Near the Columbia River/Hope, the Stranger, History

Last Monday I flew from Boise to Portland, where a pastor and spouse picked me up on their way to the Byberg Preaching Conference in Seaside, OR. When I registered for this event months ago, I thought it would be great to be at a church event and not be in charge and catch up with friends (a pastor friend flew out for Byberg from Minnesota). I also have enjoyed hearing from the keynote speaker, Rev. Luke Powry, twice before. All of that rang true, but it was also a gift to be in a space with natural beauty, with each day grounded in worship, during a week when my heart couldn’t keep up with the heartbreak: a stop order for refugees entering the country, a cuts in funding for agencies serving refugees (which impacts refugees I know and friends who work at various agencies), then the email to government employees offering them buyouts (impacting more friends). And all this while daily heartbreak continues, the regular hard stuff of life: medical diagnosis and treatment for friends and co-workers, challenges of raising kids today, people losing jobs, deaths in families. Hearing the Word preached, praying and singing with others, hiking along the Oregon Coast, kept me buoyed.

I should mention that I’ve been reading, for discussion with a friend in the Midwest who I read books with, the Bonhoeffer biography A Spoke in the Wheel, which has provided an interesting and helpful lens for current events.

DEM Pastor Liv Larson Andrews (chaplain for Byberg) drove me to the Tri-cities where I stayed with retired Deacon Heidi and her husband.

On Thursday I joined the Global Refuge (formerly Lutheran Immigration and Refugee Services) and ELCA AMMPARO webinar on what we all should know about helping refugees and immigrants now. Having worked for a Catholic Charities refugee resettlement office in Syracuse, NY during my Jesuit Volunteer Corps year, and welcoming Congolese refugees into our family at Trinity Lutheran Church, all of this is so sad.

Thursday evening, I joined several ELCA Lutherans from the Tri-cities at a Pasco Middle School for a community event put on by the League of United Latin American Citizens.
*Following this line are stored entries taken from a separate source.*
13. 5-dehydro-D-gluconate reductase, EC 1.1.1.69
   5-Dehydro-D-gluconate + H+ + NADPH <-> D-Gluconate + NADP+  (cytosol)
   Genes: WP_041473168.1

14. Gluconokinase, EC 2.7.1.12
   ATP + D-Gluconate -> 6-Phospho-D-gluconate + ADP + H+  (cytosol)
   Genes: WP_012600365.1

15. Arabinose-5-phosphate isomerase, EC 5.3.1.13
   D-Ribulose 5-phosphate <-> D-Arabinose 5-phosphate  (cytosol)
   Genes: WP_012603071.1 or WP_012604867.1

16. Alpha-amylase
   1,4-alpha-D-glucan -> Maltohexaose  (cytosol)
   Genes: WP_012604063.1

17. Amylomaltase (maltohexaose), EC 2.4.1.25
   Maltose + Maltohexaose -> D-Glucose + Maltoheptaose  (cytosol)
   Genes: WP_012600178.1

18. Maltodextrin glucosidase (maltoheptaose), EC 3.2.1.20
   H2O + Maltoheptaose -> D-Glucose + Maltohexaose  (cytosol)
   Genes: WP_012604767.1 or WP_041473026.1

19. Maltodextrin glucosidase (maltohexaose), EC 3.2.1.20
   H2O + Maltohexaose -> D-Glucose + Maltopentaose  (cytosol)
   Genes: WP_012604767.1 or WP_041473026.1

20. Amylomaltase (maltopentaose), EC 2.4.1.25
   Maltose + Maltopentaose -> D-Glucose + Maltohexaose  (cytosol)
   Genes: WP_012600178.1

21. Maltodextrin phosphorylase (maltohexaose), EC 2.4.1.1
   Maltohexaose + Phosphate <-> D-Glucose 1-phosphate + Maltopentaose  (cytosol)
   Genes: WP_009845842.1

22. Maltodextrin phosphorylase (maltopentaose), EC 2.4.1.1
   Maltopentaose + Phosphate <-> D-Glucose 1-phosphate + Maltotetraose  (cytosol)
   Genes: WP_009845842.1

23. Maltodextrin phosphorylase (maltoheptaose), EC 2.4.1.1
   Maltoheptaose + Phosphate <-> D-Glucose 1-phosphate + Maltohexaose  (cytosol)
   Genes: WP_009845842.1

24. Phosphoglucomutase, EC 5.4.2.5
   D-Glucose 1-phosphate <-> D-Glucose 6-phosphate  (cytosol)
   Genes: WP_009847325.1 or WP_009847570.1 or WP_012600135.1 or WP_041473106.1 or WP_041473107.1

25. Amylomaltase (maltotetraose), EC 2.4.1.25
   Maltose + Maltotetraose -> D-Glucose + Maltopentaose  (cytosol)
   Genes: WP_012600178.1

26. Maltodextrin glucosidase (maltopentaose), EC 3.2.1.74
   H2O + Maltopentaose -> D-Glucose + Maltotetraose  (cytosol)
   Genes: WP_012604767.1 or WP_041473026.1

27. Maltodextrin glucosidase (maltotetraose)
   H2O + Maltotetraose -> D-Glucose + Maltotriose  (cytosol)
   Genes: WP_012604767.1 or WP_041473026.1

28. Amylomaltase (maltotriose), EC 2.4.1.25
   Maltose + Maltotriose -> D-Glucose + Maltotetraose  (cytosol)
   Genes: WP_012600178.1

29. Maltodextrin glucosidase (maltotriose), EC 3.2.1.20
   H2O + Maltotriose -> D-Glucose + Maltose  (cytosol)
   Genes: WP_012604767.1 or WP_041473026.1

30. Alpha-amylase (periplasm)
   1,4-alpha-D-glucan -> Maltohexaose  (periplasm)
   Genes: WP_041472907.1

31. Arbutin 6-phosphate glucohydrolase, EC 3.2.1.86
   Arbutin 6-phosphate + H2O -> D-Glucose 6-phosphate + Hydroquinone  (cytosol)
   Genes: WP_012600105.1

32. N-acetylmuramate 6-phosphate hydrolase, EC 4.2.1.126
   N-acetylmuramate 6-phosphate + H2O -> N-Acetyl-D-glucosamine 6-phosphate + D-Lactate  (cytosol)
   Genes: WP_012603282.1

33. N-acetylglucosamine-6-phosphate deacetylase, EC 3.5.1.25
   N-Acetyl-D-glucosamine 6-phosphate + H2O -> Acetate + D-Glucosamine 6-phosphate  (cytosol)
   Genes: WP_012604541.1

34. Glucosamine-6-phosphate deaminase, EC 3.5.99.6
   D-Glucosamine 6-phosphate + H2O -> D-Fructose 6-phosphate + Ammonium  (cytosol)
   Genes: WP_012601215.1

35. D-fructose 6-phosphate phosphatase
   D-Fructose 6-phosphate + H2O -> D-Fructose + Phosphate  (cytosol)
   Genes: WP_012600126.1

36. Hexokinase (D-fructose:ATP), EC 2.7.1.4
   ATP + D-Fructose -> ADP + D-Fructose 6-phosphate + H+  (cytosol)

37. Mannose-6-phosphate isomerase, EC 5.3.1.8
   D-Mannose 6-phosphate <-> D-Fructose 6-phosphate  (cytosol)
   Genes: WP_012600529.1

38. Alcohol dehydrogenase (glycerol), EC 1.1.1.72
   D-Glyceraldehyde + H+ + NADH <-> Glycerol + NAD+  (cytosol)
   Genes: WP_012601124.1

39. Glycerol kinase, EC 2.7.1.30
   ATP + Glycerol -> ADP + Glycerol 3-phosphate + H+  (cytosol)
   Genes: WP_012600121.1

40. Glycerol-3-phosphate dehydrogenase (NADP), EC 1.1.1.94
   Glycerol 3-phosphate + NADP+ <-> Dihydroxyacetone phosphate + H+ + NADPH  (cytosol)
   Genes: WP_041472719.1

41. Alkaline phosphatase, EC 3.1.3.2
   Dihydroxyacetone phosphate + H2O -> Dihydroxyacetone + Phosphate  (cytosol)
   Genes: WP_012603496.1

42. Tagatose-bisphosphate aldolase, EC 4.1.2.40
   D-Tagatose 1,6-biphosphate <-> Dihydroxyacetone phosphate + Glyceraldehyde 3-phosphate  (cytosol)

43. Glycerol-3-phosphatase, EC 3.1.3.21
   Glycerol 3-phosphate + H2O -> Glycerol + Phosphate  (cytosol)
   Genes: WP_012600126.1

44. Aldehyde dehydrogenase (propanal, NADP)
   H2O + NADP+ + Propanal -> 2 H+ + NADPH + Propionate (n-C3:0)  (cytosol)
   Genes: WP_012601131.1

45. Acetate-CoA ligase (ADP-forming), EC 6.2.1.13
   ATP + CoA + Propionate (n-C3:0) -> ADP + Phosphate + Propanoyl-CoA  (cytosol)
   Genes: acs [WP_009844693_1]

Several immigration lawyers spoke and answered questions. The point when they told parents how to prepare their kids for their, the parents, possible deportation was the most sobering.

On Friday morning I had coffee with a classmate of mine from my D.Min. program at San Francisco Theological Seminary. One very rainy week in Marin County, Silvana and I had a class together. She was, for many years, a chaplain at the juvenile detention center in town. It was good to catch up. She knows many of the people who have been chaplains in the Tri-cities, including several Lutheans, and she came to the United States many years ago from Germany, so it was interesting to hear her talk about her home town and country.

Friday afternoon, Heidi and I made our way to to First Lutheran in Pasco for the installation of Pastor Kathleen Anderson. Kathleen’s husband Pastor Bob Lewis, Immanuel, Boise, preached and I presided.

Pastors Kathleen and Bob are next to me

The current administration seems to be deliberately dismantling the civil service, so I have been thinking a lot about the podcast episode Lillian Cunningham did on President Chester Arthur, the first person to reform the civil service from political rewarding to being merit based.